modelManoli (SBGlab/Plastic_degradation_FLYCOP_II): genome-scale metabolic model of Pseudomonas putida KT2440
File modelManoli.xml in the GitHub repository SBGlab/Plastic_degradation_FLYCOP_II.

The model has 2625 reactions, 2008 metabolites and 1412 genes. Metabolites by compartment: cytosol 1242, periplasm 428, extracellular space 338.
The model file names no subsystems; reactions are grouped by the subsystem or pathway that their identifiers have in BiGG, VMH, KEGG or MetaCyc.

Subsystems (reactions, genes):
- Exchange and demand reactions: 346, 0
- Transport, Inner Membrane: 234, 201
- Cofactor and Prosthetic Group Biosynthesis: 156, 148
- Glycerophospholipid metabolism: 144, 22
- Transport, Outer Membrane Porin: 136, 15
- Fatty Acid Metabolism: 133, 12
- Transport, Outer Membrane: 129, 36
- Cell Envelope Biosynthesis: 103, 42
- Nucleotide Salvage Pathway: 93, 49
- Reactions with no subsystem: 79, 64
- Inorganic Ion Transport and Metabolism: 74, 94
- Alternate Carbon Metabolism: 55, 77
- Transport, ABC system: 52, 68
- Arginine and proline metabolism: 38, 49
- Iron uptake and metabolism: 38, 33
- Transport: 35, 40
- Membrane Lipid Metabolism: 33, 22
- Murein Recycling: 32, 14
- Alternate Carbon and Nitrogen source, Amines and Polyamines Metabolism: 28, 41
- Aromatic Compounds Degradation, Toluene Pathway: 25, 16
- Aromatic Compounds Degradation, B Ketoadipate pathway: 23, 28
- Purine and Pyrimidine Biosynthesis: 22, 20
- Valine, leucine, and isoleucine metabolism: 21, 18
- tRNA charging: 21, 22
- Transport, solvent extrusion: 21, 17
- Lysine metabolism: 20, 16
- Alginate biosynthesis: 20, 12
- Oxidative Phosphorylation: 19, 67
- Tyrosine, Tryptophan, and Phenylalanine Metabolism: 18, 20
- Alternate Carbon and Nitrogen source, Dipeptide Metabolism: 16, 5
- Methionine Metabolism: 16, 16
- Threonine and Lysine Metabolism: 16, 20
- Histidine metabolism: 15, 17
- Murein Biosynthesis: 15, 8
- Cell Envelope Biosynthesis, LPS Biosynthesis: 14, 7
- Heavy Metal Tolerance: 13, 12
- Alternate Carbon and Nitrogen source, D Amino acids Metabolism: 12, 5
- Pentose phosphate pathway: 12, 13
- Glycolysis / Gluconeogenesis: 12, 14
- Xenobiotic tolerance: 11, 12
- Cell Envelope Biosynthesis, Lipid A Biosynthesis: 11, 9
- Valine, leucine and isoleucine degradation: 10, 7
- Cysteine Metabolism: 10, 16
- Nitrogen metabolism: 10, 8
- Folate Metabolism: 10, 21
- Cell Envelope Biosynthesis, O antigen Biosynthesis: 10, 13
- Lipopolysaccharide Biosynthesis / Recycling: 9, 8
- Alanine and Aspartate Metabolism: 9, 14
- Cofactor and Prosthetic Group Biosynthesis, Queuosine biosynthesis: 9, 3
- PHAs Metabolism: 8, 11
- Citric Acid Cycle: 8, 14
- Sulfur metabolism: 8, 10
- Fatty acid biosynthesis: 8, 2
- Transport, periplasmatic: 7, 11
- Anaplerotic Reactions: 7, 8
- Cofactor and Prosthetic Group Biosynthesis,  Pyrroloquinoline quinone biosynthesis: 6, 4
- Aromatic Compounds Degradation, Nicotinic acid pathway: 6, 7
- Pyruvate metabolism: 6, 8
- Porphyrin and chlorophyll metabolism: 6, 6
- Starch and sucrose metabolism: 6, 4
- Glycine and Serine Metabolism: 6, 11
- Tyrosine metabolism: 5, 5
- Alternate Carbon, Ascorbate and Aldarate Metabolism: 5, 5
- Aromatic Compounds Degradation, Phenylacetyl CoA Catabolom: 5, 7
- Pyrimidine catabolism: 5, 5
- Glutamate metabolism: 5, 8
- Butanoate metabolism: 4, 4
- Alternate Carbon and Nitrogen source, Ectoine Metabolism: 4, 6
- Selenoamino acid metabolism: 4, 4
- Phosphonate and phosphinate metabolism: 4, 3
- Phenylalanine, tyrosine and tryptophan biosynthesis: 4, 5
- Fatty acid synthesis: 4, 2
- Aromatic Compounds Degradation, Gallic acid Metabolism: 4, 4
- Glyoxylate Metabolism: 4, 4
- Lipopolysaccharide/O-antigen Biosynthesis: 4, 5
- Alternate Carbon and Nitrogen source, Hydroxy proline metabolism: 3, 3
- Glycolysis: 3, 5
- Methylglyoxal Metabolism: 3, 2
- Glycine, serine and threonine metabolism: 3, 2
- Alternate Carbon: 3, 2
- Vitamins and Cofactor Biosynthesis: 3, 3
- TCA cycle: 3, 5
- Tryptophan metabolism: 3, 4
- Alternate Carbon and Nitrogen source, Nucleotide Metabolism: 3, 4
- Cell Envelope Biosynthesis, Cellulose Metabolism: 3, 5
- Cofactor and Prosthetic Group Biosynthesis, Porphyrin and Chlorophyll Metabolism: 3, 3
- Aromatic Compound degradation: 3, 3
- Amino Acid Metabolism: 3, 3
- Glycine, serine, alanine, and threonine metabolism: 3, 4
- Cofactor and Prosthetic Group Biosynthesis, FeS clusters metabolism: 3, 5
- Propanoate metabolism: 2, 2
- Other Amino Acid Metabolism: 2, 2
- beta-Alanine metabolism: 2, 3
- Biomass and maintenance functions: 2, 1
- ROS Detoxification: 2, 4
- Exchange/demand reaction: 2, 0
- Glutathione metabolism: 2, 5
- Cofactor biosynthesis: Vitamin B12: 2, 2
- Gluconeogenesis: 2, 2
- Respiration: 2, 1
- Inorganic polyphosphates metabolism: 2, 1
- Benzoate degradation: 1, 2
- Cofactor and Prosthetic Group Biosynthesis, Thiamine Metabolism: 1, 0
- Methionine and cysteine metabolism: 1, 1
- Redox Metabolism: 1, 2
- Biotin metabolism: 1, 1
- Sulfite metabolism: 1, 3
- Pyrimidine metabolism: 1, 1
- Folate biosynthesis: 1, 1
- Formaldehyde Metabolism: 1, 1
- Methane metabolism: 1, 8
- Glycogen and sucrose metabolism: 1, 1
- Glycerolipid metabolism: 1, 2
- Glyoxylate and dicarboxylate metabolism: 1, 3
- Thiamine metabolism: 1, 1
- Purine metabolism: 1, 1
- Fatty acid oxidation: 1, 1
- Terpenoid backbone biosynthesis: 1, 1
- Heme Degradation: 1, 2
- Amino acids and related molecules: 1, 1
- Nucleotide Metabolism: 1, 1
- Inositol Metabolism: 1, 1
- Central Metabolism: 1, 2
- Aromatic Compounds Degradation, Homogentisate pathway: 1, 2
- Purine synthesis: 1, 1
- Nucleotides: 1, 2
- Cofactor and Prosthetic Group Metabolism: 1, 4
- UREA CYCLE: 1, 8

########

Each line of the records above, from the first through the one containing "- Lysine metabolism: 20, 16", is to be retyped exactly; no other line belongs.

modelManoli (SBGlab/Plastic_degradation_FLYCOP_II): genome-scale metabolic model of Pseudomonas putida KT2440
File modelManoli.xml in the GitHub repository SBGlab/Plastic_degradation_FLYCOP_II.

The model has 2625 reactions, 2008 metabolites and 1412 genes. Metabolites by compartment: cytosol 1242, periplasm 428, extracellular space 338.
The model file names no subsystems; reactions are grouped by the subsystem or pathway that their identifiers have in BiGG, VMH, KEGG or MetaCyc.

Subsystems (reactions, genes):
- Exchange and demand reactions: 346, 0
- Transport, Inner Membrane: 234, 201
- Cofactor and Prosthetic Group Biosynthesis: 156, 148
- Glycerophospholipid metabolism: 144, 22
- Transport, Outer Membrane Porin: 136, 15
- Fatty Acid Metabolism: 133, 12
- Transport, Outer Membrane: 129, 36
- Cell Envelope Biosynthesis: 103, 42
- Nucleotide Salvage Pathway: 93, 49
- Reactions with no subsystem: 79, 64
- Inorganic Ion Transport and Metabolism: 74, 94
- Alternate Carbon Metabolism: 55, 77
- Transport, ABC system: 52, 68
- Arginine and proline metabolism: 38, 49
- Iron uptake and metabolism: 38, 33
- Transport: 35, 40
- Membrane Lipid Metabolism: 33, 22
- Murein Recycling: 32, 14
- Alternate Carbon and Nitrogen source, Amines and Polyamines Metabolism: 28, 41
- Aromatic Compounds Degradation, Toluene Pathway: 25, 16
- Aromatic Compounds Degradation, B Ketoadipate pathway: 23, 28
- Purine and Pyrimidine Biosynthesis: 22, 20
- Valine, leucine, and isoleucine metabolism: 21, 18
- tRNA charging: 21, 22
- Transport, solvent extrusion: 21, 17
- Lysine metabolism: 20, 16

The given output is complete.